И чужою скукой они наделены
в этот утра час с переходом к синему
и холодному небу. Чужим стяжанием
заражённые души. Чужими тайнами.
Резким хлопаньем двери в подъезд, случайным и
ключа в замке резким дребезжанием.
Этот круглый треск, мёрзлопрорезиненый
подъезжающей тачки к подъезду новому
для неё незнакомому и хреновому
в незнакомом районе, в ненужном инее -
это всё напрягает слух. Не более.
А душа не корчится, взывая к здравому
смыслу, допуская, что очень болен он
тем, что он не знает не правого, правого…
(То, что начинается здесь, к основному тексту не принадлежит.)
m9-EX_fru_e:10.0-deletion_crpContext_Model (extrevaro/e-merlin), a genome-scale metabolic model of Escherichia coli str. K-12 substr. MG1655: subsystems with one or two reactions
The model file names no subsystems; reactions are grouped by the subsystem or pathway that their identifiers have in BiGG, VMH, KEGG or MetaCyc.

Benzoate degradation
- CoA + 3-Oxoadipyl-CoA -> Acetyl-CoA + Succinyl-CoA in the cytosol. 3-oxoadipyl-CoA thiolase (EC 2.3.1.16, 2.3.1.174), encoded by paaJ.

Alternate Carbon
- Trans-Aconitate + S-Adenosyl-L-methionine -> E-3-carboxy-2-pentenedioate 6-methyl ester + S-Adenosyl-L-homocysteine in the cytosol. Trans-aconitate methyltransferase (EC 2.1.1.144), encoded by tam.

ROS Detoxification
- 2 Hydrogen peroxide -> 2 H2O + O2 in the cytosol. Catalase (EC 1.11.1.21, 1.11.1.6), encoded by katE or katG. Closed in the default model.

Glycine, serine and threonine metabolism
- Betaine aldehyde + H2O + NAD+ -> Glycine betaine + 2 H+ + NADH in the cytosol. Betaine-aldehyde dehydrogenase (EC 1.2.1.8), encoded by betB.

Alternate Carbon and Nitrogen source, Amines and Polyamines Metabolism
- Betaine aldehyde + H2O + NADP+ -> Glycine betaine + 2 H+ + NADPH in the cytosol. Betaine-aldehyde dehydrogenase (EC 1.2.1.8), encoded by betB.

Other Amino Acid Metabolism
- Choline C5H14NO + NAD+ -> Betaine aldehyde + H+ + NADH in the cytosol. Choline dehydrogenase (EC 1.1.1, 1.1.1.1), encoded by betA.

Butanoate metabolism
- CO2 + H2O <-> H+ + Bicarbonate in the cytosol. HCO3 equilibration reaction (EC 4.2.1.1), encoded by can or cynT.

Glutathione metabolism
- 2 Reduced glutathione + Hydrogen peroxide -> Oxidized glutathione + 2 H2O in the cytosol. Glutathione peridoxase (EC 1.11.1.9), encoded by btuE.

Selenoamino acid metabolism
- ATP C10H12N5O13P3 + H2O + Selenide -> AMP C10H12N5O7P + Phosphate + Selenophosphate in the cytosol. Selenophosphate synthase (EC 2.7.9.3), encoded by selD.

Cofactor and Prosthetic Group Metabolism
- Hydrogen peroxide + Reduced thioredoxin -> 2 H2O + Oxidized thioredoxin in the cytosol. Hydrogen peroxide reductase (thioredoxin) (EC 1.11.1.15, 1.11.1.16), encoded by btuE or (bcp and trxC) or (bcp and trxA).
53. 3-hydroxyacyl-CoA dehydrogenase (3-oxohexanoyl-CoA), EC 1.1.1.211, 1.1.1.35
   (S)-3-Hydroxyhexanoyl-CoA + NAD+ → 3-Oxohexanoyl-CoA + H+ + NADH  (cytosol)
   Genes: k141_86_88 or k141_97_79

54. 3-hydroxyacyl-CoA dehydrogenase (acetoacetyl-CoA), EC 1.1.1.35
   (S)-3-Hydroxybutanoyl-CoA + NAD+ → Acetoacetyl-CoA + H+ + NADH  (cytosol)
   Genes: k141_6_9 or k141_86_88 or k141_97_79

55. 3-ketoacyl-CoA thiolase, EC 2.3.1.9
   Acetoacetyl-CoA + CoA → 2 Acetyl-CoA  (cytosol)
   Genes: k141_139_174 or k141_86_89 or k141_97_78

56. 3-hydroxyacyl-CoA dehydrogenase (3-oxooctadecanoyl-CoA), peroxisomal, EC 1.1.1.35
   3-Oxooctadecanoyl-CoA + H+ + NADH ⇌ (S)-3-Hydroxyoctadecanoyl-CoA + NAD+  (cytosol)
   Genes: k141_6_9 or k141_86_88 or k141_97_79

57. 3-hydroxyacyl-CoA dehydrogenase (3-oxooctadecanoyl-CoA), EC 1.1.1.35
   (S)-3-Hydroxyoctadecanoyl-CoA + NAD+ → 3-Oxooctadecanoyl-CoA + H+ + NADH  (cytosol)
   Genes: k141_6_7 or k141_86_88 or k141_97_79

Genes: k141_139_174, k141_86_89, k141_97_78, k141_68_185, k141_6_11, k141_106_273, k141_106_274, k141_142_45, k141_86_64, k141_34_97, k141_5_113, k141_129_182, k141_129_186, k141_86_105, k141_34_100, k141_6_7, k141_6_8, k141_97_79, k141_86_88, k141_6_9, k141_135_119, k141_186_42, k141_186_44

Subsystem: Membrane Lipid Metabolism
- L-Cysteine + IscS sulfur acceptor protein → L-Alanine + IscS with bound sulfur in the cytosol. ISC Cysteine desulfuration, encoded by iscS.
- L-Alanine + Pimeloyl-[acyl-carrier protein] → 8-Amino-7-oxononanoate + Acyl carrier protein + CO2 in the cytosol. 8-amino-7-oxononanoate synthase (EC 2.3.1.47), encoded by bioF.
- 8-Amino-7-oxononanoate + S-Adenosyl-L-methionine ⇌ S-Adenosyl-4-methylthio-2-oxobutanoate + 7,8-Diaminononanoate in the cytosol. Adenosylmethionine-8-amino-7-oxononanoate transaminase (EC 2.6.1.62), encoded by bioA.
- ATP + CO2 + 7,8-Diaminononanoate → ADP + Dethiobiotin + 3 H+ + Phosphate in the cytosol. Dethiobiotin synthase (EC 6.3.3.3), encoded by bioD.
- [2Fe-2S] iron-sulfur cluster + S-Adenosyl-L-methionine + Dethiobiotin → [2Fe-1S] desulfurated iron-sulfur cluster + Biotin + 5'-Deoxyadenosine + H+ + L-Methionine in the cytosol. Biotin synthase, encoded by bioB.
- [2Fe-1S] desulfurated iron-sulfur cluster + IscS with bound sulfur + IscU scaffold protein → 4 H+ + IscS sulfur acceptor protein + IscU with bound [2Fe-2S] cluster in the cytosol. ISC [2Fe-2S] regeneration, encoded by iscU and iscS.
- 4 H+ + IscU with bound [2Fe-2S] cluster → [2Fe-2S] iron-sulfur cluster + IscU scaffold protein in the cytosol. ISC [2Fe-2S] Transfer, encoded by iscU and iscA.
- FADH2 + 2 Fe2+ + 2 IscS with bound sulfur + IscU scaffold protein → FAD + 6 H+ + 2 IscS sulfur acceptor protein + IscU with bound [2Fe-2S] cluster in the cytosol. ISC [2Fe-2S] Synthesis, encoded by iscS and iscU.
- FADH2 + 2 Fe2+ + 2 IscS with bound sulfur + IscU with bound [2Fe-2S] cluster → FAD + 6 H+ + 2 IscS sulfur acceptor protein + IscU with two bound [2Fe-2S] clusters in the cytosol. ISC [2Fe-2S] Synthesis II, encoded by iscS and iscU.
- FADH2 + 2 H+ + IscU with two bound [2Fe-2S] clusters → FAD + IscU with bound [4Fe-4S] cluster in the cytosol. ISC [4Fe-4S] Reduction, encoded by iscU.
- 4 H+ + IscU with bound [4Fe-4S] cluster → [4Fe-4S] iron-sulfur cluster + IscU scaffold protein in the cytosol. ISC [4Fe-4S] Transfer, encoded by iscU and iscA.
- 2 [4Fe-4S] iron-sulfur cluster + Hydrogen peroxide + 2 H+ → 2 [3Fe-4S] damaged iron-sulfur cluster + 2 Iron (Fe3+) + 2 H2O in the cytosol. Iron-sulfur cluster damage (peroxide, spontaneous), encoded by spontaneous.
- [3Fe-4S] damaged iron-sulfur cluster + Fe2+ → [4Fe-4S] iron-sulfur cluster in the cytosol. Iron-sulfur cluster repair, encoded by ytfE.
- 2 [4Fe-4S] iron-sulfur cluster + 2 H+ + 2 Nitric oxide → 2 [3Fe-4S] damaged iron-sulfur cluster + 2 Iron (Fe3+) + H2O + Nitrous oxide in the cytosol. Iron-sulfur cluster damage (nitrous oxide, spontaneous), encoded by spontaneous.
- FADH2 + 2 Iron (Fe3+) → FAD + 2 Fe2+ + 2 H+ in the cytosol. Fe(III) reduction, encoded by fre.
- ATP + FADH2 + 2 Fe2+ + H2O + SufBCD with bound [2Fe-2S] cluster + 2 SufSE with bound sulfur → ADP + FAD + 7 H+ + Phosphate + SufBCD with two bound [2Fe-2S] clusters + 2 SufSE sulfur acceptor complex in the cytosol. SUF [2Fe-2S] Synthesis II, encoded by sufC and sufB and sufS and sufD and sufE.
- FADH2 + 2 H+ + SufBCD with two bound [2Fe-2S] clusters → FAD + SufBCD with bound [4Fe-4S] cluster in the cytosol. SUF [4Fe-4S] Reduction, encoded by sufD and sufC and sufB.
- 4 H+ + SufBCD with bound [4Fe-4S] cluster → [4Fe-4S] iron-sulfur cluster + SufBCD scaffold complex in the cytosol. SUF [4Fe-4S] Transfer, encoded by sufA and sufC and sufD and sufB.
- [4Fe-4S] iron-sulfur cluster + 2 S-Adenosyl-L-methionine + H+ + NAD+ + Octanoate (protein bound) → [2Fe-2S] iron-sulfur cluster + 2 5'-Deoxyadenosine + 2 Fe2+ + Lipoate (protein bound) + 2 L-Methionine + NADH in the cytosol. Lipoate synthase, encoded by lipA.
- ATP + FADH2 + 2 Fe2+ + H2O + SufBCD scaffold complex + 2 SufSE with bound sulfur → ADP + FAD + 7 H+ + Phosphate + SufBCD with bound [2Fe-2S] cluster + 2 SufSE sulfur acceptor complex in the cytosol. SUF [2Fe-2S] Synthesis, encoded by sufC and sufB and sufS and sufD and sufE.
- 4 H+ + SufBCD with bound [2Fe-2S] cluster → [2Fe-2S] iron-sulfur cluster + SufBCD scaffold complex in the cytosol. SUF [2Fe-2S] Transfer, encoded by sufA and sufC and sufD and sufB.
- [2Fe-1S] desulfurated iron-sulfur cluster + ATP + H2O + SufBCD scaffold complex + SufSE with bound sulfur → ADP + 5 H+ + Phosphate + SufBCD with bound [2Fe-2S] cluster + SufSE sulfur acceptor complex in the cytosol. SUF [2Fe-2S] regeneration, encoded by sufD and sufE and sufS and sufC and sufB.
- L-Cysteine + SufSE sulfur acceptor complex → L-Alanine + SufSE with bound sulfur in the cytosol. SUF Cysteine desulfuration, encoded by sufS and sufE.
- IscS with bound sulfur + MoaD Protein with bound AMP + NADH → AMP + IscS sulfur acceptor protein + MoaD Protein with thiocarboxylate + NAD+ in the cytosol. MoaD sulfuration (nadh, assumed), encoded by moaD and iscS.
- Cyclic pyranopterin monophosphate + Copper + 2 MoaD Protein with thiocarboxylate → 5 H+ + 2 MoaD Protein with carboxylate + Molybdopterin in the cytosol. Molybdopterin synthase, encoded by moaE and moaD.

Случилось всё. Я снова, как всегда
слона в конце тоннеля не приметил.
Весна опять. Я вновь оделся в ветер,
опять вокруг усталая вода.
Всё дождалось когда опять растает.
И март вонючий гадость выпускает
из-под октябрьских и декабрьских недр.
И тополь посреди двора как кедр
среди сибири ждёт опять июня.
Я вновь иду – забытый, грустный нюня
среди смешных, не радующих Федр.
Я виноват во всём. Вина во мне.
Я в ней. Она со мной. Я весь в вине.
И лишь вина в желудке не хватает!
И кажется внизу, на самом дне
лёд навсегда. Даже когда растает.
родники пересыхают и это вероятно
вполне и каждый способен на свободу
и каждый знает как б у д т о
как это быть свободным
но дальше приходит время
смешное обычное время
и что нам делать с ним?
(Мацуо Басё вольный перевод)
Детство прошло, а запахи детства остались.
Солнце опять слегка припекает затылок.
Там, за столом, где мы с памятью как-то расстались
память сидит, как коллекция винных бутылок,
ныне пустых. Пересохли последние лета.
Высохли дни. Этикетки событий поблекли.
Стало легко. И неторопливо. И это
слабо тревожит хорошим вопросом -"на век ли?"